3. At substantive interview the Appellant added two further bases of claim: that she converted to Christianity in 2006, and was, and would continue to be, persecuted by her father’s family because of her conversion. That she will be forcibly circumcised by extended family on her father’s side. Her father is a retired school teacher. He is alive. The Sarahule tribe practise FGM. He is not against circumcision, but her deceased Christian mother was, and so the Appellant was not circumcised. Since her mother’s death the Appellant claims that in 2005 she put off a telephone enquiry about her circumcision and in 2006 she avoided her paternal aunt taking her to her village to be circumcised which led to her being slapped and beaten by the aunt.

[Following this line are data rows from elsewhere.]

Meckel syndrome 2
Xenopus tropicalis, Alliance of Genome Resources disease annotations

A Meckel syndrome that has material basis in an autosomal recessive mutation of the TMEM216 gene on chromosome 11q12.2.

Identifier: DOID:0070116
Synonyms: Meckel-Gruber syndrome, type 2; Meckel syndrome type 2; MKS2
Parent terms: is a Meckel syndrome; is a polycystic kidney disease; is a Encephalocele; is a Ciliary Motility Disorders
Evidence codes: IEA electronic annotation

Associated genes (1):
- tmem216 (transmembrane protein 216): implicated via orthology, IEA based on TMEM216 (Hsa)
C18orf63 (Homo sapiens): relations recorded in curated interaction databases

C18orf63 interacts with EZH2 (BioGRID) [PMID 36517590]; JUN (IntAct) [PMID 25609649]; METTL14 (IntAct/BioGRID) [PMID 29507755]; METTL3 (IntAct/BioGRID) [PMID 29507755]; MYC (BioGRID) [PMID 35013218]; WTAP (IntAct/BioGRID) [PMID 29507755].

Her father divorced her mother and then lived full time with his first wife in Dippa Kunde, when the Appellant became pregnant out of wedlock, or alternatively when her mother, who had converted to Islam when she married him, converted back to Christianity.

4. Appellant explains that initially on claiming asylum she only mentioned her mother’s family in Ghana and the issue of witchcraft because she saw a male interviewer.

5. The Appellant has a child from a former relationship living in The Gambia, with his father according to Mr Mendy’s screening interview and with a friend according to the Appellant . The Appellant maintains that her account of the facts is correct and that she has no explanation as to why Mr Mendy account differs. Mr Mendy has not provided a witness statement. The Appellant ’s explanation for her late claim for asylum is a position of ignorance which she says only changed on being positively advised of a right to do so by lawyers in 2012. The Appellant ’s partner is not Serahule and is a Christian, who the Appellant says has a brother and sister here in the UK but no family in The Gambia. The Appellant says her family would not approve of the match.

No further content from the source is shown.